8) Find \( x \) if \( B C=x+20, A B=x+17 \) and \( A C=21 \)

To solve for \( x \), we can apply the triangle inequality, which states that the sum of the lengths of any two sides of a triangle must be greater than the third side. In this case, let’s consider triangle \( ABC \) with sides \( AB = x + 17 \), \( BC = x + 20 \), and \( AC = 21 \).
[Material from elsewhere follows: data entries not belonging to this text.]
28. Cellobiose transport via ATP transporter
   ATP [cytosol] + Cellobiose [extracellular space] + H2O [cytosol] => ADP [cytosol] + Cellobiose [cytosol] + H+ [cytosol] + Phosphate [cytosol]
   Genes: k141_117_44 and k141_174_64
   MetaNetX MNXR96587

29. L-carnitine transport via ABC system
   ATP [cytosol] + L-Carnitine [extracellular space] + H2O [cytosol] => ADP [cytosol] + L-Carnitine [cytosol] + H+ [cytosol] + Phosphate [cytosol]
   Genes: k141_61_77 or (k141_61_76 and k141_61_77)
   Rhea 38719, 38720; MetaNetX MNXR96905

30. Cytosine transport in via proton symport
   Cytosine [extracellular space] + H+ [extracellular space] => Cytosine [cytosol] + H+ [cytosol]
   Genes: k141_36_32
   Rhea 29935, 29936; MetaNetX MNXR96929

31. Crotonobetaine transport in via ABC system
   ATP [cytosol] + Crotonobetaine [extracellular space] + H2O [cytosol] => ADP [cytosol] + Crotonobetaine [cytosol] + H+ [cytosol] + Phosphate [cytosol]
   Genes: k141_61_77 or (k141_61_76 and k141_61_77)
   MetaNetX MNXR96938

32. L-cysteine transport via ABC system, EC 3.6.3.21
   ATP [cytosol] + L-Cysteine [extracellular space] + H2O [cytosol] => ADP [cytosol] + L-Cysteine [cytosol] + H+ [cytosol] + Phosphate [cytosol]
   Genes: k141_27_86 or k141_35_14 or k141_35_15 or k141_57_172 or (k141_106_54 and k141_35_15)
   Rhea 29783, 29784; MetaNetX MNXR97025

33. Cytidine transport in via proton symport
   Cytidine [extracellular space] + H+ [extracellular space] => Cytidine [cytosol] + H+ [cytosol]
   Genes: k141_106_126 or k141_61_114 or k141_61_117
   Rhea 29983, 29984; MetaNetX MNXR97044

34. Major Facilitator(MFS) TCDB:2.A.1.14.6
   Chloride [extracellular space] <=> Chloride [cytosol]
   Genes: k141_134_79
   Rhea 29823, 29824; MetaNetX MNXR96797

35. D-alanine transport via proton symport
   D-Alanine [extracellular space] + H+ [extracellular space] => D-Alanine [cytosol] + H+ [cytosol]
   Genes: k141_101_31 or k141_165_72 or k141_48_129
   Rhea 28903, 28904; MetaNetX MNXR97135

36. Dodecanoate transport via proton symport
   Dodecanoate (n-C12:0) [periplasm] + H+ [periplasm] => Dodecanoate (n-C12:0) [cytosol] + H+ [cytosol]
   Genes: k141_106_94
   MetaNetX MNXR97210

37. Dihydroxyacetone transport via facilitated diffusion
   Dihydroxyacetone [extracellular space] <=> Dihydroxyacetone [cytosol]
   Genes: k141_108_79
   MetaNetX MNXR97367

38. Dipeptide transport via ABC system  ala asp
   Ala L asp L [extracellular space] + ATP [cytosol] + H2O [cytosol] => ADP [cytosol] + Ala L asp L [cytosol] + H+ [cytosol] + Phosphate [cytosol]
   Genes: k141_95_81 or (k141_117_19 and k141_174_65 and k141_174_66 and k141_174_67)
   Rhea 37263, 37264; MetaNetX MNXR97467

39. Dipeptide transport via ABC system  gly glu
   ATP [cytosol] + Gly glu L [extracellular space] + H2O [cytosol] => ADP [cytosol] + Gly glu L [cytosol] + H+ [cytosol] + Phosphate [cytosol]
   Genes: k141_95_81 or (k141_117_19 and k141_174_65 and k141_174_66 and k141_174_67)
   MetaNetX MNXR97468
AGORA2 Aggregatibacter aphrophilus ATCC 33389: Urea cycle
Organism: Aggregatibacter aphrophilus ATCC 33389
5 reactions and 7 genes.

1. Acetylornithine deacetylase, reversible (ACODAr), EC 3.5.1.14, 3.5.1.16
   N(2)-acetyl-L-ornithine + H2O <-> Acetate + Ornithine  (cytosol)
   Genes: dapE
   MetaNetX MNXR30607

2. Glycine Amidinotransferase, Cytosolic (GLYAMDTRc), EC 2.1.4.1
   L-arginine + Glycine <-> guanidinoacetic acid + Ornithine  (cytosol)
   Genes: tal or ATCC33389_RS09320
   MetaNetX MNXR100312

3. ornithine carbamoyltransferase (OCBT), EC 2.1.3.3
   Carbamoyl phosphate + Ornithine <-> L-citrulline + H+ + phosphate  (cytosol)
   Genes: EL144_RS05900 or ATCC33389_RS07720
   MetaNetX MNXR51003

4. Ornithine Decarboxylase (ORNDC), EC 4.1.1.17
   H+ + Ornithine -> CO2 + Putrescine  (cytosol)
   Genes: lysA or ATCC33389_RS09755
   Rhea 22967; KEGG R00670; MetaNetX MNXR102209

5. L-Glutamate 5-Semialdehyde Dehydratase (Spontaneous) (G5SADs)
   L-Glutamate 5-semialdehyde -> 1-Pyrroline-5-carboxylate + H2O + H+  (cytosol)
   Rhea 28237; KEGG R03314; MetaNetX MNXR99897

Genes: dapE, tal, ATCC33389_RS09320, EL144_RS05900, ATCC33389_RS07720, lysA, ATCC33389_RS09755
Path2Models BMID000000140518: Ethylbenzene degradation
Organism: Escherichia coli O8 (strain IAI1)
2 reactions and 3 genes.
The model assigns no subsystems; reactions are grouped by the KEGG pathway of their KEGG reaction. Arrows are two-way because the pipeline did not curate directions.

reaction | equation | compartment | EC | gene rule | PMID
MNXR59866_i: R05506 | CoA + 3-oxo-3-phenylpropionyl-CoA ⇌ acetyl-CoA(4-) + benzoyl-CoA | intracellular | 2.3.1.-, 2.3.1.16 | ECIAI1_2419 or ECIAI1_4038 | -
MNXR16109_i: R05440 | H(+) + NADH(2-) + ethylbenzene + dioxygen ⇌ cis-1,2-dihydro-3-ethylcatechol + NAD(+) | intracellular | 1.14.12.- | ECIAI1_2592 | -
acrylonitrile degradation I in an organism or community that the file does not name
Subsystem of GCA_000165735.1 (dienerlab/2026_strain_course), a genome-scale metabolic model of an organism or community that the file does not name. It holds 7 reactions and 1 gene.

- H2O + Acetamide → NH3 + Acetate in the cytosol. Acetamide amidohydrolase (EC 3.5.1.4), encoded by GL538208_1_419. KEGG R00321; MetaNetX MNXR95815.
- H2O + H+ + 2-Phenylacetamide → NH3 + PACT in the cytosol. 2-phenylacetamide amidohydrolase (EC 3.5.1.4), encoded by GL538208_1_419. KEGG R02540; MetaNetX MNXR95813.
- H2O + Indole-3-acetamide → NH3 + Indoleacetate in the cytosol. Indole-3-acetamide amidohydrolase (EC 3.5.1.4), encoded by GL538208_1_419. KEGG R03096; MetaNetX MNXR95814.
- H2O + 4-Guanidinobutanamide → NH3 + 4-Guanidinobutanoate in the cytosol. 4-Guanidinobutanamide amidohydrolase (EC 3.5.1.4), encoded by GL538208_1_419. KEGG R03180; MetaNetX MNXR95812.
- H2O + Acrylamide → NH3 + Acrylate in the cytosol. AMID5 (EC 3.5.1.4), encoded by GL538208_1_419. KEGG R05551; MetaNetX MNXR95816.
- H2O + Benzamide → NH3 + Benzoate in the cytosol. Acylamide aminohydrolase (EC 3.5.1.4), encoded by GL538208_1_419. KEGG R05590; MetaNetX MNXR109702.
- H2O + Monocarboxylic acid amide → NH3 + Carboxylic acid in the cytosol. Monocarboxylic acid amide amidohydrolase (EC 3.5.1.4), encoded by GL538208_1_419. KEGG R03909; MetaNetX MNXR108518.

By applying the triangle inequality: 1. \( AB + BC > AC \): \[ (x + 17) + (x + 20) > 21 \] Simplifying this gives: \[ 2x + 37 > 21 \] \[ 2x > -16 \] \[ x > -8 \] 2. \( AB + AC > BC \): \[ (x + 17) + 21 > (x + 20) \] Simplifying this gives: \[ x + 38 > x + 20 \] This simplifies to: \[ 38 > 20 \] (This is always true). 3. \( AC + BC > AB \): \[ 21 + (x + 20) > (x + 17) \] Simplifying this gives: \[ 41 + x > x + 17 \] Which simplifies to: \[ 41 > 17 \] (This is also always true). Since the inequalities involving \( x \) do not conflict, the only restriction we have is \( x > -8 \). Thus, the integrated information shows how the properties of triangles help in determining valid ranges for side lengths.